Stent received her bachelor’s from Cambridge University, her Master of Science with distinction from the London School of Economics and Political Science, and her master’s and doctorate from Harvard University.
Jill Dougherty’s area of expertise is Russia. She is a Global Fellow at the Woodrow Wilson International Center for Scholars and a CNN Contributor on Russia issues.
She served as CNN correspondent for three decades, reporting from more than 50 countries, including Afghanistan, Iraq, Libya, China, North Korea and Russia. Her chief area of interest and expertise is Russia and the post-Soviet region. She left CNN in 2014 in order to carry out research and writing on the Russia media and the Russian government’s international and domestic communications strategy.
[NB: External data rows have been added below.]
Bifidobacterium shunt in an organism or community that the file does not name
Subsystem of Generated by homology with MetaCyc database (JunGeng/Microbiota-D3), a genome-scale metabolic model of an organism or community that the file does not name. It holds 11 reactions and 12 genes.

reaction | equation | compartment | EC | gene rule | PMID
glucokinase;alpha-D-glucopyranose 6-kinase;ATP:D-glucose 6-phosphotransferase;hexokinase | ATP + D-Glucose -> ADP + D-glucose-6-phosphate + H+ | system | 2.7.1.1, 2.7.1.2 | WP_008117176.1 | -
phosphohexose isomerase;phosphoglucose isomerase;glucose-6-phosphate isomerase;Glucose-6-phosphate isomerase;glucose 6-phosphate isomerase | D-glucose-6-phosphate <-> beta-D-fructofuranose 6-phosphate | system | 5.3.1.9 | WP_008120866.1 | -
glyceraldehyde-3-phosphate dehydrogenase;NAD-dependent glyceraldehyde-3-phosphate dehydrogenase;NAD+-dependent glyceraldehyde-3-phosphate dehydrogenase;glyceraldehyde 3-phosphate dehydrogenase | D-glyceraldehyde 3-phosphate + NAD+ + phosphate <-> 3-phospho-D-glyceroyl-phosphate + NADH + H+ | system | 1.2.1.12 | WP_008118241.1 | -
phosphoglycerate kinase;3-phosphoglycerate kinase | ATP + 3-phospho-D-glycerate <-> ADP + 3-phospho-D-glyceroyl-phosphate | system | 2.7.2.3 | WP_008118243.1 or WP_008118245.1 | -
acetate kinase | acetate + ATP <-> acetyl phosphate + ADP | system | 2.7.2.1 | WP_008119351.1 | -
2,3-bisphosphoglycerate-independent phosphoglycerate mutase;2,3-bisphosphoglycerate-dependent phosphoglycerate mutase;cofactor-independent phosphoglycerate mutase | 2-phospho-D-glycerate <-> 3-phospho-D-glycerate | system | 5.4.2.12 | WP_022361601.1 | -
enolase;phosphoglycerate enolase;phosphopyruvate hydratase | 2-phospho-D-glycerate <-> phosphoenolpyruvate + H2O | system | 4.2.1.11 | WP_040892983.1 | -
pyruvate kinase | ADP + phosphoenolpyruvate + H+ -> ATP + pyruvate | system | 2.7.1.40 | WP_040893101.1 | -
transketolase;sedoheptulose-7-phosphate:D-glyceraldehyde-3-phosphate glycoaldehyde transferase | Sedoheptulose7-phosphate + D-glyceraldehyde 3-phosphate <-> ribose-5-phosphate + D-xylulose 5-phosphate | system | 2.2.1.1 | WP_008121041.1 | -
ribose-5-phosphate isomerase;ribose-5-phosphate isomerase A;ribose 5-phosphate isomerase | ribose-5-phosphate <-> D-ribulose 5-phosphate | system | 5.3.1.6 | WP_008117676.1 | -
ribulose-phosphate 3-epimerase;ribulose phosphate 3-epimerase;pentose-5-phosphate 3-epimerase | D-ribulose 5-phosphate <-> D-xylulose 5-phosphate | system | 5.1.3.1 | WP_008119614.1 | -
MNXR5580_i | NH4(+) + 2-oxobutanoate <-> L-homoserine zwitterion | intracellular | 4.4.1.1 | MetaCyc_GJIT_404_MONOMER | -
MNXR61980_i | CoA + O-succinyl-L-homoserinate(1-) <-> L-homoserine zwitterion + succinyl-CoA | intracellular | 2.3.1.46 | MetaCyc_GJIT_3549_MONOMER | -
MNXR64188_i | H(+) + CoA + succinate(2-) + GTP <-> GDP(2-) + phosphate + succinyl-CoA | intracellular | 6.2.1.4 | MetaCyc_GJIT_940_MONOMER | -
MNXR61630_i | 3-oxo monocarboxylic acid + succinyl-CoA <-> 3-oxo-fatty acyl-CoA(4-) + succinate(2-) | intracellular | 2.8.3.5 | MetaCyc_GJIT_3784_MONOMER | -
MNXR61444_i | H(+) + NADH(2-) + 3-oxo-fatty acyl-CoA(4-) <-> a (3S)-3-hydroxyacyl-CoA + NAD(+) | intracellular | 1.1.1.211, 1.1.1.35 | MetaCyc_GJIT_2975_MONOMER or MetaCyc_GJIT_4084_MONOMER or MetaCyc_GJIT_4096_MONOMER or MetaCyc_GJIT_4787_MONOMER | -
MNXR20333_i | H2O + a trans-2-enoyl-CoA <-> a (3S)-3-hydroxyacyl-CoA | intracellular | 4.2.1.17, 4.2.1.74 | MetaCyc_GJIT_4081_MONOMER or MetaCyc_GJIT_43_MONOMER or MetaCyc_GJIT_533_MONOMER or MetaCyc_GJIT_722_MONOMER or MetaCyc_GJIT_880_MONOMER | -
MNXR20609_i | a (3R)-3-hydroxyacyl-CoA <-> a (3S)-3-hydroxyacyl-CoA | intracellular | 5.1.2.3 | MetaCyc_GJIT_4096_MONOMER | -
MNXR23951_i | H(+) + NADH(2-) + a trans-Δ2-decenoyl-[acp] <-> a decanoyl-[acp] + NAD(+) | intracellular | 1.3.1.9 | - | -
MNXR37883_i | CO(2) + a 3-oxo-dodecanoyl-[acp] + holo-[acyl-carrier protein] <-> a decanoyl-[acp] + a malonyl-[acp] | intracellular | 2.3.1.41 | - | -
MNXR63795_i | H(+) + a decanoyl-[acp] + malonyl-CoA <-> CoA + CO(2) + a 3-oxo-dodecanoyl-[acp] | intracellular | 2.3.1.41 | MetaCyc_GJIT_2870_MONOMER or MetaCyc_GJIT_2566_MONOMER | -
MNXR20554_i | (S)-3-methyl-2-oxovalerate + an [apo BCAA dehydrogenase E2 protein] N6-lipoyl-L-lysine <-> [lipoamide acyltransferase] N6-S-[2-methylbutanoyl]dihydrolipoyl-L-lysine + CO(2) | intracellular | 1.2.4.4 | MetaCyc_GJIT_3613_MONOMER or MetaCyc_GJIT_4181_MONOMER or MetaCyc_GJIT_3611_MONOMER | -
MNXR37192_i | 2-methylbutanoyl-CoA + an [apo BCAA dehydrogenase E2 protein] N6-dihydrolipoyl-L-lysine <-> [lipoamide acyltransferase] N6-S-[2-methylbutanoyl]dihydrolipoyl-L-lysine + CoA | intracellular | 2.3.1.168 | - | -
MNXR61463_i | H(+) + 3-methyl-2-oxobutanoate + an [apo BCAA dehydrogenase E2 protein] N6-lipoyl-L-lysine <-> an [apo BCAA dehydrogenase E2 protein] N6-S-[2-methylpropanoyl]dihydrolipoyl-L-lysine + CO(2) | intracellular | 1.2.4.4 | MetaCyc_GJIT_3611_MONOMER | -
MNXR19382_i | isobutyryl-CoA + an [apo BCAA dehydrogenase E2 protein] N6-dihydrolipoyl-L-lysine <-> an [apo BCAA dehydrogenase E2 protein] N6-S-[2-methylpropanoyl]dihydrolipoyl-L-lysine + CoA | intracellular | 2.3.1.168 | - | -
MNXR61836_i | H(+) + glycine + succinyl-CoA <-> CoA + CO(2) + 5-aminolevulinate | intracellular | 2.3.1.37 | MetaCyc_GJIT_418_MONOMER | -
MNXR16285_i: N-carbamoyl-L-amino acid amidohydrolase | CO(2) + NH4(+) + an L-amino acid <-> N-carbamoyl-L-amino acid + H2O | intracellular | 3.5.1.87 | MetaCyc_GJIT_354_MONOMER | -
MNXR55115_i | H(+) + H(+) + 3-ureido-isobutyrate + H2O <-> CO(2) + NH4(+) + (R)-3-aminoisobutyric acid zwitterion | intracellular | 3.5.1.6 | - | -
MNXR22886_i | H(+) + 3-methyl-2-oxobutanoate <-> CO(2) + isobutyraldehyde | intracellular | 4.1.1.72 | - | -
Organism: Escherichia coli str. K-12 substr. MG1655
Category: Metabolite Pathway / Metabolic

## Summary
Phospholipids are membrane components in E. coli. The major phospholipids of E. coli are phosphatidylethanolamine, phosphatidylglycerol, and cardiolipin. All phospholipids contain sn-glycerol-3-phosphate esterified with fatty acids at the sn-1 and sn-2 positions. The reaction starts from a glycerone phosphate (dihydroxyacetone phosphate) produced in glycolysis. The glycerone phosphate is transformed into an sn-glycerol 3-phosphate (glycerol 3 phosphate) by NADPH-driven glycerol-3-phosphate dehydrogenase. sn-Glycerol 3-phosphate is transformed to a 1-acyl-sn-glycerol 3-phosphate (lysophosphatidic acid). This can be achieved by an sn-glycerol-3-phosphate acyltransferase that interacts either with a long-chain acyl-CoA or with an acyl-[acp]. The 1-acyl-sn-glycerol 3-phosphate is transformed into a 1,2-diacyl-sn-glycerol 3-phosphate (phosphatidic acid) through a 1-acylglycerol-3-phosphate O-acyltransferase. This compound is then converted into a CPD-diacylglycerol through a CTP phosphatidate cytididyltransferase. CPD-diacylglycerol can be transformed either into an L-1-phosphatidylserine or an L-1-phosphatidylglycerol-phosphate through a phosphatidylserine synthase or a phosphatidylglycerophosphate synthase, respectively. The L-1-phosphatidylserine transforms into L-1-phosphatidylethanolamine through a phosphatidylserine decarboxylase. On the other hand, L-1-phosphatidylglycerol-phosphate gets transformed into an L-1-phosphatidyl-glycerol through a phosphatidylglycerophosphatase. These 2 products combine to produce a cardiolipin and an ethanolamine. The L-1 phosphatidyl-glycerol can also interact with cardiolipin synthase resulting in a glycerol and a cardiolipin.

## References
PMID 8041620, PMID 9278503, PMID 16738553, PMID 10074094, PMID 6251087, PMID 6997313, PMID 1557036, PMID 2995358, PMID 2002065, PMID 9205837, PMID 3042771, PMID 7610040, PMID 3003065, PMID 8195097, PMID 9097040, PMID 2846511, PMID 8940025

Pathway: Phospholipid Biosynthesis CL(14:0/16:0/14:0/14:0) (SMP0593387)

She continues with CNN as a Contributor, providing on-air expert commentary on Russia.
Jill Dougherty joined CNN in 1983, shortly after it was founded by Ted Turner. She served as CNN’s Moscow Bureau Chief for nine years, named to that post in 1997. Based in Moscow, she covered many significant news events in Russia and the former Soviet Union, including the presidencies of Boris Yeltsin and Vladimir Putin, Russia’s post-Soviet economic transition, terrorist attacks, the conflict in Chechnya, Georgia’s Rose Revolution and Ukraine’s Orange Revolution.
Dougherty served as CNN White House correspondent from 1991-1997. From 2008 through 2013 she covered the U.S. State Department as CNN’s Foreign Affairs Correspondent. She also served as U.S. Affairs Editor for CNN International, and as Managing Editor CNN International, Asia-Pacific, based at the network’s regional headquarters in Hong Kong.
In 2014 she was selected as a fellow at the Shorenstein Center on Media, Politics and Public Policy at Harvard University’s John F. Kennedy School of Government where she examined Russia’s public diplomacy, media and propaganda strategy. In 2014-2015 she continued her research as a Public Policy Scholar at the Woodrow Wilson International Center for Scholars in Washington, D.C. She also carried out field research at the International Centre for Defense and Security in Tallinn, Estonia.
She has a B.A. in Slavic languages and literature from the University of Michigan, a certificate of language study at Leningrad State University, and a master’s degree from Georgetown University. Her graduate thesis explored “Russia’s Soft Power Diplomacy.” Her articles have appeared on cnn.com, washingtonpost.com, The Wilson Quarterly, theatlantic.com, themoscowtimes.com and other websites and publications. Jill Dougherty is a member of the Council on Foreign Relations and the World Affairs Council.